Giorgio Armani's Will Directs Heirs to Sell Stakes or Pursue IPO, Setting Course for Future Ownership
The late designer's testament orders a staged sale of up to a majority stake to be completed within five years or an initial public offering, marking a break with his lifetime resistance to dilution or listing.

Giorgio Armani's will instructs his heirs to either gradually sell the fashion house he founded or to pursue a public listing, specifying a staged timetable that could hand control of the company to an outside buyer within five years of the designer's death.
The document, reviewed by Reuters, directs heirs to sell an initial 15% stake within 18 months of Armani's Sept. 4 death and then to transfer further stakes — another 30% and ultimately up to a 54.9% holding — to the same buyer between three and five years after his death. The will gives priority to France-listed luxury and beauty groups L'Oréal and EssilorLuxottica or another firm of "equal standing" identified by a foundation established to preserve Armani's legacy together with his life and business partner, Pantaleo Dell'Orco. As an alternative, the will states an initial public offering should be pursued in Italy or a market of equal standing.
The instructions represent a marked departure from Armani's long-standing refusal to dilute his control or list the privately held company. Armani, who died at 91 and left no children, was the sole major shareholder of the group he founded with his late partner Sergio Galeotti in the 1970s and retained tight creative and managerial control until his death.
Under the terms of the will, the Fondazione Giorgio Armani and Dell'Orco will together hold 70% of voting rights in the group. The foundation would retain a 30.1% stake in the event of a listing, the will says. Heirs are also told to consider other fashion and luxury companies with which the Armani group has existing commercial ties as potential buyers.
The testament's explicit naming of France-listed players among priority buyers is significant given Armani's historical insistence on the company's independence and Italian roots. Over the years the group received several approaches, including a 2021 approach from John Elkann and an earlier approach from Gucci, the will noted.
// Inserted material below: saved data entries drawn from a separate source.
# Phosphatidylcholine Biosynthesis PC(22:6(4Z,7Z,10Z,13Z,16Z,19Z)/18:0) (SMP0131288, PW132956)

Organism: Mus musculus
Category: Metabolite Pathway / Metabolic
Propagated by homology from PW015845

## Summary
Phosphatidylcholines (PC) are a class of phospholipids that incorporate a phosphocholine headgroup into a diacylglycerol backbone. They are the most abundant phospholipid in eukaryotic cell membranes and has both structural and signalling roles. In eukaryotes, there exist two phosphatidylcholine biosynthesis pathways: the Kennedy pathway and the methylation pathway. The Kennedy pathway begins with the direct phosphorylation of free choline into phosphocholine followed by conversion into CDP-choline and subsequently phosphatidylcholine. It is the major synthesis route in animals. The methylation pathway involves the 3 successive methylations of phosphatidylethanolamine to form phosphatidylcholine. The first reaction of the Kennedy pathway involves the cytosol-localized enzyme choline/ethanolamine kinase catalyzing the conversion of choline into phosphocholine. Second, choline-phosphate cytidylyltransferase, localized to the endoplasmic reticulum membrane, catalyzes the conversion of phosphocholine to CDP-choline. Last, choline/ethanolaminephosphotransferase catalyzes phosphatidylcholine biosynthesis from CDP-choline. It requires either magnesium or manganese ions as cofactors. A parallel Kennedy pathway forms phosphatidylethanolamine from ethanolamine - the only difference being a different enzyme, ethanolamine-phosphate cytidylyltransferase, catalyzing the second step. Phosphatidylethanolamine is also synthesized from phosphatidylserine in the mitochondrial membrane by phosphatidylserine decarboxylase. Phosphatidylethanolamine funnels into the methylation pathway in which phosphatidylethanolamine N-methyltransferase (PEMT) then catalyzes three sequential N-methylation steps to convert phosphatidylethanolamine to phosphatidylcholine. PEMT uses S-adenosyl-L-methionine as a methyl donor.

## Proteins
Ethanolamine-phosphate cytidylyltransferase (Pcyt2, Q922E4); Phosphatidylethanolamine N-methyltransferase (Pemt, Q61907); Phosphatidylethanolamine N-methyltransferase (Pemt, Q8R0I1); Choline-phosphate cytidylyltransferase; Choline/ethanolamine kinase; Choline/EthanolaminePhosphoTransferase

## Genes in the diagram
Chka, Cept1

## Metabolites
Adenosine diphosphate; Adenosine triphosphate; Carbon dioxide; CDP-Choline; CDP-ethanolamine; Choline; Cytidine monophosphate; Cytidine triphosphate; DG(22:6(4Z,7Z,10Z,13Z,16Z,19Z)/18:0/0:0); Ethanolamine; Hydrogen Ion; O-Phosphoethanolamine; PC(22:6(4Z,7Z,10Z,13Z,16Z,19Z)/18:0); PE(22:6(4Z,7Z,10Z,13Z,16Z,19Z)/18:0); PE-NMe(22:6(4Z,7Z,10Z,13Z,16Z,19Z)/18:0); PE-NMe2(22:6(4Z,7Z,10Z,13Z,16Z,19Z)/18:0); Phosphorylcholine; PS(22:6(4Z,7Z,10Z,13Z,16Z,19Z)/18:0); Pyrophosphate; S-Adenosylhomocysteine; S-Adenosylmethionine

## Reactions among these elements
1. Ethanolamine + Adenosine triphosphate => O-Phosphoethanolamine + Adenosine diphosphate + Hydrogen Ion; enzyme: Choline/ethanolamine kinase (Chka)
2. Cytidine triphosphate + O-Phosphoethanolamine => Pyrophosphate + CDP-ethanolamine; enzyme: Ethanolamine-phosphate cytidylyltransferase (Pcyt2)
3. CDP-ethanolamine + DG(22:6(4Z,7Z,10Z,13Z,16Z,19Z)/18:0/0:0) => Cytidine monophosphate + PE(22:6(4Z,7Z,10Z,13Z,16Z,19Z)/18:0); enzyme: Choline/ethanolaminephosphotransferase
4. S-Adenosylmethionine + PE(22:6(4Z,7Z,10Z,13Z,16Z,19Z)/18:0) => S-Adenosylhomocysteine + PE-NMe(22:6(4Z,7Z,10Z,13Z,16Z,19Z)/18:0); enzyme: Phosphatidylethanolamine N-methyltransferase
5. PE-NMe(22:6(4Z,7Z,10Z,13Z,16Z,19Z)/18:0) + S-Adenosylmethionine => PE-NMe2(22:6(4Z,7Z,10Z,13Z,16Z,19Z)/18:0) + S-Adenosylhomocysteine; enzyme: Phosphatidylethanolamine N-methyltransferase
6. S-Adenosylmethionine + PE-NMe2(22:6(4Z,7Z,10Z,13Z,16Z,19Z)/18:0) => S-Adenosylhomocysteine + PC(22:6(4Z,7Z,10Z,13Z,16Z,19Z)/18:0); enzyme: Phosphatidylethanolamine N-methyltransferase
7. Choline + Adenosine triphosphate => Phosphorylcholine + Adenosine diphosphate; enzyme: Choline/ethanolamine kinase (Chka)
8. Phosphorylcholine + Cytidine triphosphate + Hydrogen Ion => CDP-Choline + Pyrophosphate; enzyme: Choline-phosphate cytidylyltransferase (Pcyt1a)
9. CDP-Choline + DG(22:6(4Z,7Z,10Z,13Z,16Z,19Z)/18:0/0:0) => Cytidine monophosphate + Hydrogen Ion + PC(22:6(4Z,7Z,10Z,13Z,16Z,19Z)/18:0); enzyme: Choline/ethanolaminephosphotransferase
10. PS(22:6(4Z,7Z,10Z,13Z,16Z,19Z)/18:0) => PE(22:6(4Z,7Z,10Z,13Z,16Z,19Z)/18:0) + Carbon dioxide; enzyme: Phosphatidylserine decarboxylase

## References
PMID 8307580, PMID 7918629, PMID 9148929, PMID 15489334, PMID 21183079, PMID 9714798, PMID 10706593, PMID 19468303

Giorgio Armani's fashion house is a major global luxury player with relatively stable revenue but squeezed profitability in recent industrywide downturns. The company reported roughly $2.7 billion in revenue in 2024, according to filings and industry documents cited in reporting. The will's timetable for partial divestment or a listing comes as global luxury groups navigate slower growth and shifting consumer demand.
Industry analysts say a staged sale or IPO would reshape the group's governance and strategic options. A buyer such as L'Oréal or EssilorLuxottica would bring scale in adjacent segments — beauty and eyewear respectively — and potential operational synergies, while a listing would dilute the private ownership structure that Armani maintained for decades.

The will also established a foundation to preserve the Armani legacy and set parameters for selecting buyers, requiring the foundation's agreement with Dell'Orco on any choice identified as of "equal standing." The directions leave room for heirs to pursue other strategic options tied to existing commercial relationships.
The testament provides a legal roadmap likely to dominate boardroom discussions and industry speculation in the months ahead, as the Armani group, potential buyers and financial advisers assess valuation, timing and regulatory implications of large luxury deals or a public offer. The company's future ownership structure, long shaped by its founder's personal control, now faces a period of significant transition guided by the terms he left behind.